**Task instructions**
Every line of the entries below from the one containing "[K02735; EC 3.4.25.1]" to the one containing "[K02732; EC 3.4.25.1]", both ends included, must be written out exactly. No other line belongs in the answer.

START The records

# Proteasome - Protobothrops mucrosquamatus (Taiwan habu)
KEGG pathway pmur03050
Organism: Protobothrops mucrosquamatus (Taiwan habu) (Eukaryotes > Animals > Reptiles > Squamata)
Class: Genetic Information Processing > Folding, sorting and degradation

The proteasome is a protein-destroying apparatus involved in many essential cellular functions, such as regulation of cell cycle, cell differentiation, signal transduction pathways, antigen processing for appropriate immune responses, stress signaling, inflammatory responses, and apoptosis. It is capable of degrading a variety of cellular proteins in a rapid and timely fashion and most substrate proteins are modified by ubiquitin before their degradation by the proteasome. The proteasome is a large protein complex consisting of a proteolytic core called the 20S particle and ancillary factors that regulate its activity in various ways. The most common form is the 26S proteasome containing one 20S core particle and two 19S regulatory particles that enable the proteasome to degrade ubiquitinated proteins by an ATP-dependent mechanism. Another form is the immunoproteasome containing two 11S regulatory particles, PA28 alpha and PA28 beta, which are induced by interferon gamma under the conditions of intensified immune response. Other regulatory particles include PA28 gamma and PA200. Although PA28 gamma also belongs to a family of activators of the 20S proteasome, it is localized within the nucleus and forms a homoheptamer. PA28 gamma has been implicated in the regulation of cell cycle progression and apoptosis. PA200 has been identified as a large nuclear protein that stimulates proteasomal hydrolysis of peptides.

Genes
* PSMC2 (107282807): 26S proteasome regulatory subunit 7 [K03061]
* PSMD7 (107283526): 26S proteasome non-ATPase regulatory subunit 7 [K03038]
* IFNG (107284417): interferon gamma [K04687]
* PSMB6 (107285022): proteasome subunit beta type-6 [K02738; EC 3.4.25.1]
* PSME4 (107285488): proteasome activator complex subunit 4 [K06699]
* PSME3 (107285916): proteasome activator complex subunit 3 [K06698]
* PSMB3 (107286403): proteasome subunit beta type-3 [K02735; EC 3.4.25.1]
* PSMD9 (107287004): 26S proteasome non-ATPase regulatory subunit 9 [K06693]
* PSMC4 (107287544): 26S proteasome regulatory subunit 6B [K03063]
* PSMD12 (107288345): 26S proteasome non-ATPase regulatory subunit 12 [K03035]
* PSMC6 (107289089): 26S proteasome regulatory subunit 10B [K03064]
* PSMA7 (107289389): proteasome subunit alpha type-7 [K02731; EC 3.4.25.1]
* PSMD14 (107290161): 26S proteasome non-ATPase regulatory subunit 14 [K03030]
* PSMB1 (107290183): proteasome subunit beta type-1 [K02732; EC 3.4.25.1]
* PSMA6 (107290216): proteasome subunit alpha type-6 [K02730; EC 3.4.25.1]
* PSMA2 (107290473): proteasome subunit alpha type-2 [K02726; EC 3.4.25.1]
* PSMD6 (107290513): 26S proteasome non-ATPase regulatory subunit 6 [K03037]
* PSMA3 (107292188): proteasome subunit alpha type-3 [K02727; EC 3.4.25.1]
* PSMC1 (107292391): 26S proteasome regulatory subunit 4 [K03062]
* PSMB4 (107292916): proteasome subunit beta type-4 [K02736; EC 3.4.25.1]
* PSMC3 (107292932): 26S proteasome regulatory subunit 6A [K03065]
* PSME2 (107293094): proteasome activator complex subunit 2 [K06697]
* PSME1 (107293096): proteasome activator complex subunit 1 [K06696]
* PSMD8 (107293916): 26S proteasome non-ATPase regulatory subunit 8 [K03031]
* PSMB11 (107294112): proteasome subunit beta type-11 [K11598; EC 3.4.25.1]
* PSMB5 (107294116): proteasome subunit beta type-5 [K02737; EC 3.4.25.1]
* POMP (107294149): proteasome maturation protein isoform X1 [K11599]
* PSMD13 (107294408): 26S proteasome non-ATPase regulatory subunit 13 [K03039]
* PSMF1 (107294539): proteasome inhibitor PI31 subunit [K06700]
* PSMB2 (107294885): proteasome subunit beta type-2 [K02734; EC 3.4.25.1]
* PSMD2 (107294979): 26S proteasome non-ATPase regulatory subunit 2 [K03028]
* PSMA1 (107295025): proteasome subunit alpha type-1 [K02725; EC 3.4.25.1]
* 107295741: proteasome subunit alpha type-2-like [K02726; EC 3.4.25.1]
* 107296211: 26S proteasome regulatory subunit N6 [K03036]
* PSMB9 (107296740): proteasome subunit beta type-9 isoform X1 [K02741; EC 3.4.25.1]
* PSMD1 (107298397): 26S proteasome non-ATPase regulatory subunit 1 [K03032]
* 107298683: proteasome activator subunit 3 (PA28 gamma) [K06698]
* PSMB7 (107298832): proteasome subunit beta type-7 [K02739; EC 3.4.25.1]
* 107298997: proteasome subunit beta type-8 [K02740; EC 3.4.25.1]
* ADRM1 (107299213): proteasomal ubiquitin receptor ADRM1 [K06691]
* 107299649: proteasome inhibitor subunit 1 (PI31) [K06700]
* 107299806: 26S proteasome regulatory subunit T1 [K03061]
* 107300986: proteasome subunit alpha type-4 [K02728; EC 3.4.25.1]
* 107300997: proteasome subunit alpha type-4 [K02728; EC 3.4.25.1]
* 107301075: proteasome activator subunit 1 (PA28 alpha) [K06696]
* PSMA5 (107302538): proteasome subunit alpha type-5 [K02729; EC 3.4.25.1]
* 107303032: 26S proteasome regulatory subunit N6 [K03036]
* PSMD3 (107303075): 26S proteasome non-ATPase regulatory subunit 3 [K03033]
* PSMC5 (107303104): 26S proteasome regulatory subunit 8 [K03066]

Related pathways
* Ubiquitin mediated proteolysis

END The records
START The records

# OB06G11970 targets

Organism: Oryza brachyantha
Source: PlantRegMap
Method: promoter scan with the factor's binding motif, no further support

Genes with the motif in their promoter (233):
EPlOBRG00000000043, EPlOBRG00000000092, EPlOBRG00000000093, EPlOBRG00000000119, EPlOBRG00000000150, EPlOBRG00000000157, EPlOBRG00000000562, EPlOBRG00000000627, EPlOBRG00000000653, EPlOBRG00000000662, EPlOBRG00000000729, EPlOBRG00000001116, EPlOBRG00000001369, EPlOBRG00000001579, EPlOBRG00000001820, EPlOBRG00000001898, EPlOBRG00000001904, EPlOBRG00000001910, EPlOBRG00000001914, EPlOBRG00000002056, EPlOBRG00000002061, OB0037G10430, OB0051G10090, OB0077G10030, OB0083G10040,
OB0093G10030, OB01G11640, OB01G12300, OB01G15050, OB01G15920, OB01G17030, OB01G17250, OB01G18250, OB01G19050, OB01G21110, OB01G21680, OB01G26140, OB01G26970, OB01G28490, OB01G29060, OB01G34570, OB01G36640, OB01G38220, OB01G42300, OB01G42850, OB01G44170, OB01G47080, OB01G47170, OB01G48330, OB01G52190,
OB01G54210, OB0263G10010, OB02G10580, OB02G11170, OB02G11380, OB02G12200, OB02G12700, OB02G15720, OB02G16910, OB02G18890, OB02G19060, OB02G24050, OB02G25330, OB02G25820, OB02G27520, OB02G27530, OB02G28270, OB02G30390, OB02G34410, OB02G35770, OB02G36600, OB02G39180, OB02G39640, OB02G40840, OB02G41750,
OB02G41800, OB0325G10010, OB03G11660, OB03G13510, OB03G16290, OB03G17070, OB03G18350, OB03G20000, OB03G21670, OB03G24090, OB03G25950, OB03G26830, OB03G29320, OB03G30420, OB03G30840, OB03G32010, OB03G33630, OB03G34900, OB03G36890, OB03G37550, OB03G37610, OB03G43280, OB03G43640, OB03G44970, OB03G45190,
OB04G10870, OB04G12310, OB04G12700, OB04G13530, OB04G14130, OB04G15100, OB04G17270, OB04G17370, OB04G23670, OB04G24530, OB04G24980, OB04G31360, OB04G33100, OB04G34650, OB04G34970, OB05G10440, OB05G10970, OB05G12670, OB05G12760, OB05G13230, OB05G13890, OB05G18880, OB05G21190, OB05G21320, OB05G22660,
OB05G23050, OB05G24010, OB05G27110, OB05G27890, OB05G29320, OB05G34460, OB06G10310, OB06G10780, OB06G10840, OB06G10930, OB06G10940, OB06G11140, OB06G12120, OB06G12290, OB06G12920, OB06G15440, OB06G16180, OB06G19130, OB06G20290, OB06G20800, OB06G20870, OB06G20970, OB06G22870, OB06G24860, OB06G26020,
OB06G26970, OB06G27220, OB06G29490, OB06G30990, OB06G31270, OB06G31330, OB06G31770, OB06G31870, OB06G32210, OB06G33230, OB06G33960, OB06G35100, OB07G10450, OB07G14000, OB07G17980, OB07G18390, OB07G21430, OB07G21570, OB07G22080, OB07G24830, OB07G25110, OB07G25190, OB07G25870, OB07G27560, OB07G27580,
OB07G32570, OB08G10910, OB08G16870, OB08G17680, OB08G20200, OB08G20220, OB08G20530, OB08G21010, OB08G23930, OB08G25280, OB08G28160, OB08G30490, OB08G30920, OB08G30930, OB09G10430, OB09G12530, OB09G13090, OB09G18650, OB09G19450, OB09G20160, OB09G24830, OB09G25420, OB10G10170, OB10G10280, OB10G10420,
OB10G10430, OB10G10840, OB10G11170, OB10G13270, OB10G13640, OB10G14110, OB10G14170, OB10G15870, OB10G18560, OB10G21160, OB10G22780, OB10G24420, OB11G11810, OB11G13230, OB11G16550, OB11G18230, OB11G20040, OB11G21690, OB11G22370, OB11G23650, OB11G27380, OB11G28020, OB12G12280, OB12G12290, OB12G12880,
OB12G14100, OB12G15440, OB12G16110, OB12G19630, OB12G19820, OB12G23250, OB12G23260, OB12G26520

END The records
START The records

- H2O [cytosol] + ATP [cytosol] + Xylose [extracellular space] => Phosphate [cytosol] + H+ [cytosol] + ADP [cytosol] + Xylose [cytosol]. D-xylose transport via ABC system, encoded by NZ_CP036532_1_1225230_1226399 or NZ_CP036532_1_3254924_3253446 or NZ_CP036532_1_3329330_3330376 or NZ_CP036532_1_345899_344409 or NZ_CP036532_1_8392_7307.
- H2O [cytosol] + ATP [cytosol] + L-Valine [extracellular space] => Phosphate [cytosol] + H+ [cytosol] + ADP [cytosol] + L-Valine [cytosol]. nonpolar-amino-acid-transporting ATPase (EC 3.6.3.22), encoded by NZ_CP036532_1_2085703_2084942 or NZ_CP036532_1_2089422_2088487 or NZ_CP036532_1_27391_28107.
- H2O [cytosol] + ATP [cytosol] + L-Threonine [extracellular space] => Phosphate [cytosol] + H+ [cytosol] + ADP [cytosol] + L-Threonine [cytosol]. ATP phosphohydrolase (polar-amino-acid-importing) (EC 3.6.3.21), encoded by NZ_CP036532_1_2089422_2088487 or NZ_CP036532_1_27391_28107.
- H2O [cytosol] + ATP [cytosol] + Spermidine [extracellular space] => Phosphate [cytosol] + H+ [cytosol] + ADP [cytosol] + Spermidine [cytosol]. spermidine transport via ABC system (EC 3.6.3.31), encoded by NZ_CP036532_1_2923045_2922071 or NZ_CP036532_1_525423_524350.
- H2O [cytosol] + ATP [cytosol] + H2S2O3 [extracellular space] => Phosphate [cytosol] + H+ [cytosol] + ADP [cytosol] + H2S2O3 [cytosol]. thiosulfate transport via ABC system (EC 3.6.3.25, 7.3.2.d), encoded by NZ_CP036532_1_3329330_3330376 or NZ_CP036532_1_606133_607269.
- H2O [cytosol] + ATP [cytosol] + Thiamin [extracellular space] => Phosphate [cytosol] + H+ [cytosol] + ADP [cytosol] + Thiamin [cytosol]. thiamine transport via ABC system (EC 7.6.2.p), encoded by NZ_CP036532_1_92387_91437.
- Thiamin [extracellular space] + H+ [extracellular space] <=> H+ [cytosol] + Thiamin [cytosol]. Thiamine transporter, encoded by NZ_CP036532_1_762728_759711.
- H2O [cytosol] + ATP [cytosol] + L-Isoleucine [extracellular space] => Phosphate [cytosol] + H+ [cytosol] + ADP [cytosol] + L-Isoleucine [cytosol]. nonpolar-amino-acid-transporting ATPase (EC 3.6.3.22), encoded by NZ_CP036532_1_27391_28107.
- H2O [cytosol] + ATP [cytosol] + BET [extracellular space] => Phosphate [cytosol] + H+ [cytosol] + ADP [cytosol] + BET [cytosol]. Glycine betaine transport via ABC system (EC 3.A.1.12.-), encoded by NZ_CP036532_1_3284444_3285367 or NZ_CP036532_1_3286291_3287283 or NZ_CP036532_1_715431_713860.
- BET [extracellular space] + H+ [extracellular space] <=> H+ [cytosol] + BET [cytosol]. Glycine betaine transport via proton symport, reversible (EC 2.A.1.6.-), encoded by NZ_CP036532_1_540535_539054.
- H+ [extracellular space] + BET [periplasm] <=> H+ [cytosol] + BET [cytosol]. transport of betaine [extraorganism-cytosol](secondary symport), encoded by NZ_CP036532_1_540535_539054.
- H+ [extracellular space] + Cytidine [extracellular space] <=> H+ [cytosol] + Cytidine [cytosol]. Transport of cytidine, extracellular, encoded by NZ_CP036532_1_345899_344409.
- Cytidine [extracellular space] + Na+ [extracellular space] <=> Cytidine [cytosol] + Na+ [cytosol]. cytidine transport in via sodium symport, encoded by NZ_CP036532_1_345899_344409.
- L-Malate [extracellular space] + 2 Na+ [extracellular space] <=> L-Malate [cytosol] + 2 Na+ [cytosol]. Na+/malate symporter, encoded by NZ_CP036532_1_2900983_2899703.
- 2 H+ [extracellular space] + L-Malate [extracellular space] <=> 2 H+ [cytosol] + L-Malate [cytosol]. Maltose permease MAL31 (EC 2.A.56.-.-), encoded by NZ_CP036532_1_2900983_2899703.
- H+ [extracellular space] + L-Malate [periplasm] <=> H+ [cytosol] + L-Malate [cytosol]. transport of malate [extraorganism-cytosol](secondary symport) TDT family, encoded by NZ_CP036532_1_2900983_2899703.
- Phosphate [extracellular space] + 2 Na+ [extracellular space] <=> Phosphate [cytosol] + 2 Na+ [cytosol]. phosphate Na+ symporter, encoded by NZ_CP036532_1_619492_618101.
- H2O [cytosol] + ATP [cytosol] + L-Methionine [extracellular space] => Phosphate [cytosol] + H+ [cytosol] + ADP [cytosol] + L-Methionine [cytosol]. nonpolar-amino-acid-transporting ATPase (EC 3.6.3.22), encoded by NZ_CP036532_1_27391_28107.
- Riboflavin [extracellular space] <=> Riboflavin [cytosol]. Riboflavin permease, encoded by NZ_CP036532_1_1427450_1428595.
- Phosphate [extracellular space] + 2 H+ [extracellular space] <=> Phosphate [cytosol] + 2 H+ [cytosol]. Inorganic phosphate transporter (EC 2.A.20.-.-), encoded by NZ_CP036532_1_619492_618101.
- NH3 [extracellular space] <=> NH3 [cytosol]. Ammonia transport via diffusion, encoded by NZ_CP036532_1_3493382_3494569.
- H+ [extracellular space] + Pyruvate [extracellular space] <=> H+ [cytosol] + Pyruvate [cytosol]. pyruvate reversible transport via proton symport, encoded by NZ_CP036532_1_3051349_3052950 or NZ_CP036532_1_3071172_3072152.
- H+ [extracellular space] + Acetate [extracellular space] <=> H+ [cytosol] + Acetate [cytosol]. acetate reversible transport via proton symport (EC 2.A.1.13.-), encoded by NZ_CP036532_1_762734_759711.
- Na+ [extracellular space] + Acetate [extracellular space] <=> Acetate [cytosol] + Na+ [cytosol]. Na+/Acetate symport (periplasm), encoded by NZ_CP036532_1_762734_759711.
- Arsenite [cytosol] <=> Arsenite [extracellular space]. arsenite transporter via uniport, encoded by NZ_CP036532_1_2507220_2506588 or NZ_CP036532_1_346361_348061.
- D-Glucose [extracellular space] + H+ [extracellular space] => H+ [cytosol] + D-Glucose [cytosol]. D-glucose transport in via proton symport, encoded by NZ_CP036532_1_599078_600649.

END The records

**Solution to this exercise**
* PSMB3 (107286403): proteasome subunit beta type-3 [K02735; EC 3.4.25.1]
* PSMD9 (107287004): 26S proteasome non-ATPase regulatory subunit 9 [K06693]
* PSMC4 (107287544): 26S proteasome regulatory subunit 6B [K03063]
* PSMD12 (107288345): 26S proteasome non-ATPase regulatory subunit 12 [K03035]
* PSMC6 (107289089): 26S proteasome regulatory subunit 10B [K03064]
* PSMA7 (107289389): proteasome subunit alpha type-7 [K02731; EC 3.4.25.1]
* PSMD14 (107290161): 26S proteasome non-ATPase regulatory subunit 14 [K03030]
* PSMB1 (107290183): proteasome subunit beta type-1 [K02732; EC 3.4.25.1]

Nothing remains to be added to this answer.